Any species anywhere may be targeted
in the current effort to defend leghold
trapping. “Germans are learning what U.S.
suburbanites have known for years: raccoons
may be cute, but they’re major pests,”
Newsweek reported on April 29. “A passel
of the masked interlopers are living in the
town of Buckow’s hollowed trees, eating
birds’ eggs, raiding farmers’ fields, and biting
when provoked. The 1,000 or so animals
are descendants of a handful of imported U.S.
raccoons who escaped from a German fur
farm in World War II.”
Sounds ominous––but if the raccoons
live at the density in Germany that they
do in Fairfield County, Connecticut, or
Westchester County, New York, they would
appear to have colonized under four square
miles. If they achieve only the normal habitat
density for most of their U.S. kin, they may
affect 40 square miles, which if evenly distributed
from their escape point would be a
radius of about seven miles. The slow and
limited spread of a species in which contagious
disease spreads at about 50 miles per
year in the U.S. suggests that the feral
German immigrants actually have only a tenuous
hold on survival.
England and France have even had
homegrown cases of classic PU M A PA N I C.
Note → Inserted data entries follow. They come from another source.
Organism: Homo sapiens
Source: PTMsigDB
Category: kinase substrate sites curated by PhosphoSitePlus

Substrates and sites (70):
- ABL1 (ABL proto-oncogene 1, non-receptor tyrosine kinase): Y393; Y128; Y226; Y115; Y215; Y70; Y139; Y172; Y185
- ADD2 (adducin 2): Y489
- AGAP2 (ArfGAP with GTPase domain, ankyrin repeat and PH domain 2): Y682; Y774
- APP (amyloid beta precursor protein): Y757
- ARHGAP33 (Rho GTPase activating protein 33): Y406
- BCR (BCR activator of RhoGEF and GTPase): Y177
- BSG (basigin (Ok blood group)): Y140; Y183
- CAV1 (caveolin 1): Y14
- CBL (Cbl proto-oncogene): Y774; Y700; Y731
- CD226 (CD226 molecule): Y322
- CD300LB (CD300 molecule like family member b): Y188
- CD300LF (CD300 molecule like family member f): Y263; Y236
- CD3E (CD3 epsilon subunit of T-cell receptor complex): Y199; Y188
- CD5 (CD5 molecule): Y453; Y487
- CHN2 (chimerin 2): Y21
- CLIC5 (CLIC family member 5): Y33
- CRMP1 (collapsin response mediator protein 1): Y504
- CTTN (cortactin): Y470; Y446; Y486; Y421; Y453
- DCBLD2 (discoidin, CUB and LCCL domain containing 2): Y750; Y715; Y565; S657; Y569; Y655; Y649; Y621; Y732; Y677; S618; Y666; Y663
- DLG4 (discs large MAGUK scaffold protein 4): Y523
- ERBB2 (erb-b2 receptor tyrosine kinase 2): Y877
- FCGR2A (Fc gamma receptor IIa): Y288
- FCGR2B (Fc gamma receptor IIb): Y292
- FLOT1 (flotillin 1): Y160
- FLOT2 (flotillin 2): Y163
- FUS (FUS DNA/RNA binding protein): Y526
- FYB1 (FYN binding protein 1): Y651; Y625; Y571; Y771; Y559; Y595; Y755; Y757; Y780
- FYN (FYN proto-oncogene, Src family tyrosine kinase): Y28; Y39; Y214; Y213; Y420; Y30; Y185
- GRB10 (growth factor receptor bound protein 10): Y67
- GRIN2A (glutamate ionotropic receptor NMDA type subunit 2A): Y1118; Y1246; Y1105; Y1267; Y943; Y1325; Y1187
- IFITM3 (interferon induced transmembrane protein 3): Y20
- IKBKG (inhibitor of nuclear factor kappa B kinase regulatory subunit gamma): Y374
- ITCH (itchy E3 ubiquitin protein ligase): Y420
- ITPR1 (inositol 1,4,5-trisphosphate receptor type 1): Y353
- JUP (junction plakoglobin): Y133; Y550
- MAP2 (microtubule associated protein 2): Y67; Y50; Y67
- MAPK14 (mitogen-activated protein kinase 14): Y323
- MAPT (microtubule associated protein tau): Y18
- NFE2L2 (NFE2 like bZIP transcription factor 2): Y576
- NMT1 (N-myristoyltransferase 1): Y180
- NOX4 (NADPH oxidase 4): Y566
- P84243: S10
- PAG1 (phosphoprotein membrane anchor with glycosphingolipid microdomains 1): Y317
- PECAM1 (platelet and endothelial cell adhesion molecule 1): Y690; Y713
- PGD (phosphogluconate dehydrogenase): Y481
- PLCG2 (phospholipase C gamma 2): Y753; Y759
- PLEKHG1 (pleckstrin homology and RhoGEF domain containing G1): Y661; Y742
- PLXNA1 (plexin A1): Y1679; Y1608
- PLXNA2 (plexin A2): Y1677; Y1605
- PRC1 (protein regulator of cytokinesis 1): Y464
- PRKAA2 (protein kinase AMP-activated catalytic subunit alpha 2): Y436
- PRKACA (protein kinase cAMP-activated catalytic subunit alpha): Y70
- PROM1 (prominin 1): Y828; Y852
- PTGS2 (prostaglandin-endoperoxide synthase 2): Y446
- PTPN11 (protein tyrosine phosphatase non-receptor type 11): Y542
- PTPRJ (protein tyrosine phosphatase receptor type J): Y1320; Y1311
- PTPRT (protein tyrosine phosphatase receptor type T): Y915; Y1030
- PXN (paxillin): Y118
- RPS6KA3 (ribosomal protein S6 kinase A3): Y483; Y707; Y529; Y580; Y470; Y644; Y488
- RTN4 (reticulon 4): Y694
- SCN5A (sodium voltage-gated channel alpha subunit 5): Y1494; Y1495
- SCN9A (sodium voltage-gated channel alpha subunit 9): Y1482; Y1481
- SIGLEC10 (sialic acid binding Ig like lectin 10): Y667
- SKAP1 (src kinase associated phosphoprotein 1): Y232; Y295; Y298
- SLAMF1 (signaling lymphocytic activation molecule family member 1): Y281; Y307; Y327
- SNCA (synuclein alpha): Y125
- STAM2 (signal transducing adaptor molecule 2): Y371; Y291; Y374
- STAT3 (signal transducer and activator of transcription 3): Y705
- TGFB1I1 (transforming growth factor beta 1 induced transcript 1): Y60
- TIGIT (T cell immunoreceptor with Ig and ITIM domains): Y225

Kinase: Fyn/FYN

Sightings of the British “Beast of Bodmin
Moor” apparently ceased after the skull of an
Indian black panther was found near where a
big cat apparently slew numerous sheep over
the past several years. However, the apparent
presence of a puma who mauled both a
heifer and a dog in the Foret de Chize,
France, in mid-May obliged the Prefecture
des Deux-Svres to close the 13,000-acre forest
to foot traffic. There is a zoo of about 600
animals in nearby Villiers-en-Bois, but no
zoo cats have been reported missing.